## BRIEF
Your task is to copy every line of the records below that contains "Pseudomonas".

Segment Open

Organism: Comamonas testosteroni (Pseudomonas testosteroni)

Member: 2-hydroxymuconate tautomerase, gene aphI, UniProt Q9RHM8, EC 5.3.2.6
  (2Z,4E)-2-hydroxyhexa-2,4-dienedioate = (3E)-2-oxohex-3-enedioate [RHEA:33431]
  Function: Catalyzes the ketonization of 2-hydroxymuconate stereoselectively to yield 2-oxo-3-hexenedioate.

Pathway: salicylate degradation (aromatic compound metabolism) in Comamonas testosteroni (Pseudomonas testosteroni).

Segment Closed
Segment Open

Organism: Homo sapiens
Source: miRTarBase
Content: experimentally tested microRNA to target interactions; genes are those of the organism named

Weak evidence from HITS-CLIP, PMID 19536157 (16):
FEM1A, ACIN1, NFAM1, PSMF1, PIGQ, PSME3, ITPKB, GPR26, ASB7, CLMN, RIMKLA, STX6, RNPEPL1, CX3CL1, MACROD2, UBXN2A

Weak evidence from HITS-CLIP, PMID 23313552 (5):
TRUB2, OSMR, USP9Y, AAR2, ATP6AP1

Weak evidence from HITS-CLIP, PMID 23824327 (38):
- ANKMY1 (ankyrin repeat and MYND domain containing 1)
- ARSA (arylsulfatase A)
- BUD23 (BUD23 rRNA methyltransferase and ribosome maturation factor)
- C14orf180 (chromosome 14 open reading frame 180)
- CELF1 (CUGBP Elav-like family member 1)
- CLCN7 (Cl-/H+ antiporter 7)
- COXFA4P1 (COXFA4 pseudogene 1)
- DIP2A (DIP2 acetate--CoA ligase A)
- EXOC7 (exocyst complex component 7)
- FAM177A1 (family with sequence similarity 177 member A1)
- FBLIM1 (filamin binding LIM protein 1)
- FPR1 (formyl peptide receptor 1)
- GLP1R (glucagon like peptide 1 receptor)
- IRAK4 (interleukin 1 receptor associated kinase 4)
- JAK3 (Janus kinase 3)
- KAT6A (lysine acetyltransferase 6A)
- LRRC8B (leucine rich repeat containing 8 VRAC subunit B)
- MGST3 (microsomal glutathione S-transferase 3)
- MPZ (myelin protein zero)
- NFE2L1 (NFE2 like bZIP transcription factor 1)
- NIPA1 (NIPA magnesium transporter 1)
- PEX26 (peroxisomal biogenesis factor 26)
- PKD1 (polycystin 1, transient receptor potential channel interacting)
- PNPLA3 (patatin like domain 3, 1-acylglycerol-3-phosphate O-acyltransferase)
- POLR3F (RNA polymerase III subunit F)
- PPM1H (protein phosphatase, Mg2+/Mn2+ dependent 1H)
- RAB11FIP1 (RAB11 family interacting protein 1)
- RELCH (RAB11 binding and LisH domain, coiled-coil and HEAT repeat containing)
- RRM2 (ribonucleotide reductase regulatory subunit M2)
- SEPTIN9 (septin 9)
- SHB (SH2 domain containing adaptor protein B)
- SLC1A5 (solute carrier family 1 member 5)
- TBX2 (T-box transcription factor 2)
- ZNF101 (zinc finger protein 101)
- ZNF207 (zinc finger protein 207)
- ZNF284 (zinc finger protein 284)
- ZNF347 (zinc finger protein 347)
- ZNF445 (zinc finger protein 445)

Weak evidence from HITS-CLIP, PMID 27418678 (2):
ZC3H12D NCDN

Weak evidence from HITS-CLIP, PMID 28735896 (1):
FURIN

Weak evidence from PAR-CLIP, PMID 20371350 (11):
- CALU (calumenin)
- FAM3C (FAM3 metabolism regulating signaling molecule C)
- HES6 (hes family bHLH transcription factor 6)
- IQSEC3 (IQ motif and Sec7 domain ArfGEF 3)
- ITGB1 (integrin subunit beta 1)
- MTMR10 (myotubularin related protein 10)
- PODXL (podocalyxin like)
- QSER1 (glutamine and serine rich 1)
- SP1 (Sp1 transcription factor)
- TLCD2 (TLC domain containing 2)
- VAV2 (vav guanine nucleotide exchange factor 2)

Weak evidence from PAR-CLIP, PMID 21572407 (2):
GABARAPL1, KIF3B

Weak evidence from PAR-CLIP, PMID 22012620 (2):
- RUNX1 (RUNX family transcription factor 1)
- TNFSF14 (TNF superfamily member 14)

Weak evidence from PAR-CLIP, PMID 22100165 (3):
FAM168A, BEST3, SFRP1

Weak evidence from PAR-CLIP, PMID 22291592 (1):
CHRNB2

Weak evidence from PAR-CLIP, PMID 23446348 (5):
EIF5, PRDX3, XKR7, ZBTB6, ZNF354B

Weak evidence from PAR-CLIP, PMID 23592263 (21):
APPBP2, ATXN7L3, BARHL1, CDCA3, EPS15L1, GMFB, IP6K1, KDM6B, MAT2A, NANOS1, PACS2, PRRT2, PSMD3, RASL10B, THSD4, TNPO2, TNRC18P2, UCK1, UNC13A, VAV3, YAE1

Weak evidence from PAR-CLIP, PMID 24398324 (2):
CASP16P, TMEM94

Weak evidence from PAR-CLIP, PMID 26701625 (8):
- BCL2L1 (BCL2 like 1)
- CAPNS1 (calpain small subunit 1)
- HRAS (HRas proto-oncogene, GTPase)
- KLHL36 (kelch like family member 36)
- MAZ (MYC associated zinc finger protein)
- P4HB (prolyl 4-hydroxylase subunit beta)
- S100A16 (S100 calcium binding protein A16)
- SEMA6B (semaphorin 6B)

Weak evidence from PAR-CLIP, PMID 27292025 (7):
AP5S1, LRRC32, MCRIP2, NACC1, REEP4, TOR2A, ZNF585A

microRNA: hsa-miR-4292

Segment Closed

## WRITTEN ANSWER
Organism: Comamonas testosteroni (Pseudomonas testosteroni)
Pathway: salicylate degradation (aromatic compound metabolism) in Comamonas testosteroni (Pseudomonas testosteroni).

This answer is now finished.